━━━━━ PROVIDED RECORDS ━━━━━

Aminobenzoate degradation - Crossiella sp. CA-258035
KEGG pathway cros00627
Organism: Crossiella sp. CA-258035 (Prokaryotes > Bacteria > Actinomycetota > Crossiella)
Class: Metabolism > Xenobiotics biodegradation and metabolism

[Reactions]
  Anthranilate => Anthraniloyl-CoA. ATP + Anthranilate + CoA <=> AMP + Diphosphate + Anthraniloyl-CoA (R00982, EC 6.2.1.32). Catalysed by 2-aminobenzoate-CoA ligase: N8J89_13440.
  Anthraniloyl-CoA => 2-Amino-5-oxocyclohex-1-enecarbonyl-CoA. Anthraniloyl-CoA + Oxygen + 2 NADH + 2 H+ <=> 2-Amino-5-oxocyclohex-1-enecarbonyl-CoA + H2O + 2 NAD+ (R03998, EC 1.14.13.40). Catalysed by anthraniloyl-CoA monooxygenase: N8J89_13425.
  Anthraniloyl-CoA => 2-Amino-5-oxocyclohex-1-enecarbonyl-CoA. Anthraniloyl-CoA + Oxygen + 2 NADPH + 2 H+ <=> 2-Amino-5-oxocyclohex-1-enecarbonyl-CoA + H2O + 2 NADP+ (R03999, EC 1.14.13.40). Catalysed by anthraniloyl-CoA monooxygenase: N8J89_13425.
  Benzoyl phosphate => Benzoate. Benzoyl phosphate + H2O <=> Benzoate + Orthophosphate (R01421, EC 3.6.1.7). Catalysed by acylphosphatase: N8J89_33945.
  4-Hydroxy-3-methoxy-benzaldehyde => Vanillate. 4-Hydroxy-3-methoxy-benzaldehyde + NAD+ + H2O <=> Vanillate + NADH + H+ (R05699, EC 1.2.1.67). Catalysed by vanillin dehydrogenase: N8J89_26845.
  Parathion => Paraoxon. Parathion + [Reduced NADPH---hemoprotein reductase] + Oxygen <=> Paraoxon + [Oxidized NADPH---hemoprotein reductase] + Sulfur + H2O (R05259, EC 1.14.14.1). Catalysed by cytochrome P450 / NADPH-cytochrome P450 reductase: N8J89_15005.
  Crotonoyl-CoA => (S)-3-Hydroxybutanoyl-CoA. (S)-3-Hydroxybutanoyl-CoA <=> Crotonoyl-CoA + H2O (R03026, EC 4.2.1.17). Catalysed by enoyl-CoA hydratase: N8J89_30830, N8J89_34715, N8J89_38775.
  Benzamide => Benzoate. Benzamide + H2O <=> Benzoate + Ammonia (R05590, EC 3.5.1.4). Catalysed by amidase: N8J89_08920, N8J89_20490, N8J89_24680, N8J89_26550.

━━━━━

[WHAT THE TASK ASKS]: Repeat word for word every line from the start of the entries to the line holding "[Reactions]", inclusive, and nothing else.

[TASK RESPONSE]:
Aminobenzoate degradation - Crossiella sp. CA-258035
KEGG pathway cros00627
Organism: Crossiella sp. CA-258035 (Prokaryotes > Bacteria > Actinomycetota > Crossiella)
Class: Metabolism > Xenobiotics biodegradation and metabolism

[Reactions]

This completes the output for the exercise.